I managed to push past all of that because the pain had reached a level where really if there was something out there that could help, I was willing to try it, irrelevant of stigmas and even legality. In hindsight, I am so thankful that my other half kept nudging me to go to my local dispensary. Having his support made all the things I worried about seem less important than finding relief from the pain and getting myself better. It has only been 18 months since I went off all my medications and started using cannabis as my medicine, but it has been a game changer. I have my life back – I’m out and about and doing things again. I am no longer a fat blob on my couch just desperately trying to get through the day and I am learning to like myself again!
Looking back – I think if cannabis had been introduced to me as the first line of defense rather than my last ditch effort to try and find relief from the pain, the last decade of my life would look a lot different for me. Knowing what I know now – having lived through it all – I believe my relationship with this disease and my body would have been a lot more cohesive if I had been introduced to cannabis at the start of this journey to try and help with many of the symptoms and issues that come with living with the disease. Instead, I spent years not only battling with the disease, but with the myriad of medications and their effects on my body.
It’s as if the pieces of the puzzle are finally beginning to fit together and I am feeling whole again thanks to my daily consumption of this plant.

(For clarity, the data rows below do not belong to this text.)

Pyruvate metabolism in unclassified Bacteroidales (metagenomic species pangenome msp_1474)
Subsystem of Gut microbiome atlas model msp_1474, a genome-scale metabolic model of unclassified Bacteroidales (metagenomic species pangenome msp_1474). It holds 7 reactions.
The model file names no subsystems; reactions are grouped by the subsystem or pathway that their identifiers have in BiGG, VMH, KEGG or MetaCyc.

reaction | equation | compartment | EC | gene rule | PMID
ATP:pyruvate,orthophosphate phosphotransferase | PPi + AMP + Phosphoenolpyruvate => ATP + Phosphate + Pyruvate + H+ | cytosol | 2.7.9.1 | - | -
Acetyl-CoA:formate C-acetyltransferase | CoA + Pyruvate => Acetyl-CoA + Formate | cytosol | 2.3.1.54 | - | -
Acetyl-CoA hydrolase | H2O + Acetyl-CoA => CoA + Acetate + H+ | cytosol | 3.1.2.1 | - | -
Acetyl adenylate:CoA ligase (AMP-forming) | CoA + Acetyl adenylate => AMP + Acetyl-CoA | cytosol | 6.2.1.1 | - | -
Acetate:CoA ligase (AMP-forming) | PPi + Acetyl adenylate => ATP + Acetate + H+ | cytosol | 6.2.1.1 | - | -
S-(2-Hydroxyacyl)glutathione hydrolase | H2O + (R)-S-Lactoylglutathione => GSH + H+ + D-Lactate | cytosol | 3.1.2.6 | - | -
NTP:pyruvate O2-phosphotransferase | Phosphoenolpyruvate + NDP => Pyruvate + NTP | cytosol | 2.7.1.40 | - | -
A KEGG organism pathway
Organism: Amycolatopsis roodepoortensis (Prokaryotes > Bacteria > Actinomycetota > Amycolatopsis)

Genes
* NQK81_38600: SDR family oxidoreductase [K00076; EC 1.1.1.159]

Name of this pathway: Secondary bile acid biosynthesis - Amycolatopsis roodepoortensis
KEGG pathway aroo00121
Class: Metabolism > Lipid metabolism
Amino acid metabolism > biosynthesis > aspartate family > aspartate-derived amino acids > homoserine kinase
Lactuca sativa, MapMan bin assignment (PLAZA 5.0)

Identifier: 4.1.2.2.5
Parent terms: is a Amino acid metabolism > biosynthesis > aspartate family > aspartate-derived amino acids

Genes assigned to this bin (2):
- Lsat_1_v5_gn_8_121420
- Lsat_1_v5_gn_4_71321
One subsystem of EMBL GEMs Tolumonas auensis DSM 9187, a genome-scale metabolic model of Tolumonas auensis DSM 9187: 4 reactions and 4 genes.
The model file names no subsystems; reactions are grouped by the subsystem or pathway that their identifiers have in BiGG, VMH, KEGG or MetaCyc.

reaction | equation | compartment | EC | gene rule | PMID
Glycerol-3-phosphate dehydrogenase (FAD) | FAD + Glycerol 3-phosphate -> Dihydroxyacetone phosphate + FADH2 | cytosol | 1.1.99.5 | WP_012728297.1 | -
Isobutyryl-CoA mutase | Butanoyl-CoA <-> Isobutyryl-CoA | cytosol | 5.4.99.13 | - | -
Inositol 2-dehydrogenase | Myo-Inositol + NAD+ -> H+ + NADH + 2-Inosose | cytosol | 1.1.1.18 | WP_015878959.1 or WP_015880088.1 | -
Pyruvate synthase | CoA + Pyruvate + Ferredoxin (oxidized form 4:2) -> Acetyl-CoA + CO2 + H+ + Ferredoxin (reduced form 4:2) | cytosol | - | WP_041609839.1 | -

Genes: WP_012728297.1, WP_015878959.1, WP_015880088.1, WP_041609839.1

Subsystem: Central Metabolism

I believe that my doctors did have my best interest at heart. I got to know my team, and they were always there, willing to listen and try and find something that would help. But the simple fact is that they won’t recommend or prescribe something that they know little to nothing about. It is not in their nature and it certainly isn’t in their best interest – given potential liability and lawsuits. They need to know about the things that they give their patients, and like me, many of them were raised in a time and a society where it was illegal and we were led to believe it was a bad substance.
My encounter with Shawn’s doctor last week really opened my eyes to the continued ignorance of many in the medical field in regards to this plant and its medical properties. Having navigated the road to learning about and then trying cannabis on my own, I can say with absolute certainty that it would have been a lot easier if I not only had the passive support of my doctor but had a doctor that actively helped me through the journey. If I had someone in the medical field guiding me through the process it wouldn’t have seemed so “scary.”

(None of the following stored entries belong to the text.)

One subsystem of EMBL GEMs Chryseobacterium frigidisoli DSM 26000, a genome-scale metabolic model of Chryseobacterium frigidisoli DSM 26000: 11 reactions and 10 genes.
The model file names no subsystems; reactions are grouped by the subsystem or pathway that their identifiers have in BiGG, VMH, KEGG or MetaCyc.

1. Aspartate kinase, EC 2.7.2.4
   L-Aspartate + ATP <-> 4-Phospho-L-aspartate + ADP  (cytosol)
   Genes: WP_090079426.1

2. Aspartate-semialdehyde dehydrogenase, EC 1.2.1.11
   L-Aspartate 4-semialdehyde + Nicotinamide adenine dinucleotide phosphate + Phosphate <-> 4-Phospho-L-aspartate + H+ + Nicotinamide adenine dinucleotide phosphate - reduced  (cytosol)
   Genes: WP_090080607.1

3. L-allo-threonine dehydrogenase, EC 1.1.1.381
   L-Allo-threonine + Nicotinamide adenine dinucleotide phosphate <-> L-2-Amino-3-oxobutanoate + H+ + Nicotinamide adenine dinucleotide phosphate - reduced  (cytosol)
   Genes: WP_090080369.1

4. Homoserine dehydrogenase (NADPH), EC 1.1.1.3
   L-Homoserine + Nicotinamide adenine dinucleotide phosphate <-> L-Aspartate 4-semialdehyde + H+ + Nicotinamide adenine dinucleotide phosphate - reduced  (cytosol)
   Genes: WP_090079645.1

5. Dihydrodipicolinate synthase
   L-Aspartate 4-semialdehyde + Pyruvate -> 2,3-Dihydrodipicolinate + H+ + 2 H2O  (cytosol)
   Genes: WP_090079306.1

6. Dihydrodipicolinate reductase (NADPH), EC 1.3.1.26
   2,3-Dihydrodipicolinate + H+ + Nicotinamide adenine dinucleotide phosphate - reduced -> Nicotinamide adenine dinucleotide phosphate + 2,3,4,5-Tetrahydrodipicolinate  (cytosol)
   Genes: WP_090078926.1

7. Tetrahydrodipicolinate succinylase, EC 2.3.1.117
   H2O + Succinyl-CoA + 2,3,4,5-Tetrahydrodipicolinate -> Coenzyme A + N-Succinyl-2-L-amino-6-oxoheptanedioate  (cytosol)
   Genes: WP_090078213.1 or WP_090079311.1

8. Succinyldiaminopimelate transaminase, EC 2.6.1.17
   2-Oxoglutarate + N-Succinyl-LL-2,6-diaminoheptanedioate <-> L-Glutamate + N-Succinyl-2-L-amino-6-oxoheptanedioate  (cytosol)

9. Succinyl-diaminopimelate desuccinylase, EC 3.5.1.18
   H2O + N-Succinyl-LL-2,6-diaminoheptanedioate -> LL-2,6-Diaminoheptanedioate + Succinate  (cytosol)

10. Diaminopimelate epimerase, EC 5.1.1.7
   LL-2,6-Diaminoheptanedioate <-> Meso-2,6-Diaminoheptanedioate  (cytosol)
   Genes: WP_090078859.1

11. Diaminopimelate decarboxylase, EC 4.1.1.20
   Meso-2,6-Diaminoheptanedioate + H+ -> CO2 + L-Lysine  (cytosol)
   Genes: WP_090080846.1

Subsystem: Threonine and Lysine Metabolism
D-Arginine and D-ornithine metabolism in Pandoraea fibrosis
Subsystem of 1891094.4 (emmamglass/ProbioticsAndWomensHealth), a genome-scale metabolic model of Pandoraea fibrosis. It holds 4 reactions and 2 genes.
The model file names no subsystems; reactions are grouped by the subsystem or pathway that their identifiers have in BiGG, VMH, KEGG or MetaCyc.

1. D-Arginine:2-oxoglutarate aminotransferase (rxn06281_c), EC 2.6.1.21
   D-Arginine + 2-Oxo acid <-> 2-Oxo-5-guanidinopentanoate + D-Amino acid  (cytosol)
   Genes: pfib:PI93_002205

2. D-Ornithine:2-oxoglutarate aminotransferase (rxn06168_c), EC 2.6.1.21
   D-Ornithine + 2-Oxo acid <-> 2-Oxo-5-aminovalerate + D-Amino acid  (cytosol)
   Genes: pfib:PI93_002205

3. D-Arginine:oxygen oxidoreductase (deaminating) (rxn02091_c), EC 1.4.3.3
   H2O + O2 + D-Arginine -> 2-Oxo-5-guanidinopentanoate + NH3 + H2O2  (cytosol)
   Genes: pfib:PI93_002435

4. D-Ornithine:oxygen oxidoreductase (deaminating) (rxn01778_c), EC 1.4.3.3
   H2O + O2 + D-Ornithine -> 2-Oxo-5-aminovalerate + NH3 + H2O2  (cytosol)
   Genes: pfib:PI93_002435
# Cell wall organisation > hemicellulose > heteromannan > biosynthesis

Organism: Davidia involucrata
Source: MapMan bin assignment (PLAZA 5.0)

Cell wall organisation > hemicellulose > heteromannan > biosynthesis > mannan synthase activities (13):
- Dinv12527
- Dinv19818
- Dinv20846
- Dinv21267
- Dinv25269
- Dinv29006
- Dinv29100
- Dinv29102
- Dinv29157
- Dinv31291
- Dinv33088
- Dinv38258
- Dinv41858

Cell wall organisation > hemicellulose > heteromannan > biosynthesis > mannan biosynthesis accessory protein (3):
Dinv37790, Dinv20353, Dinv41198

Cell wall organisation > hemicellulose > heteromannan > biosynthesis > galactoglucomannan galactosyltransferase (MUCI10) (3):
- Dinv23030
- Dinv23029
- Dinv26944

Identifier: 21.2.3.1
Parent terms: is a Cell wall organisation > hemicellulose > heteromannan
Child terms with annotated genes: Cell wall organisation > hemicellulose > heteromannan > biosynthesis > mannan synthase activities (13); Cell wall organisation > hemicellulose > heteromannan > biosynthesis > mannan biosynthesis accessory protein (3); Cell wall organisation > hemicellulose > heteromannan > biosynthesis > galactoglucomannan galactosyltransferase (MUCI10) (3)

I realize that I don’t have the power (or outreach) to make doctors learn about cannabis, but I can encourage individuals to begin the journey, to try and educate themselves and begin to ask questions. I think back to the day that I asked the second time and I realize that if I hadn’t done that, if I hadn’t brought it up, if I hadn’t asked about it maybe being the next thing I try for the pain, then it probably would never have been presented to me as a possible solution.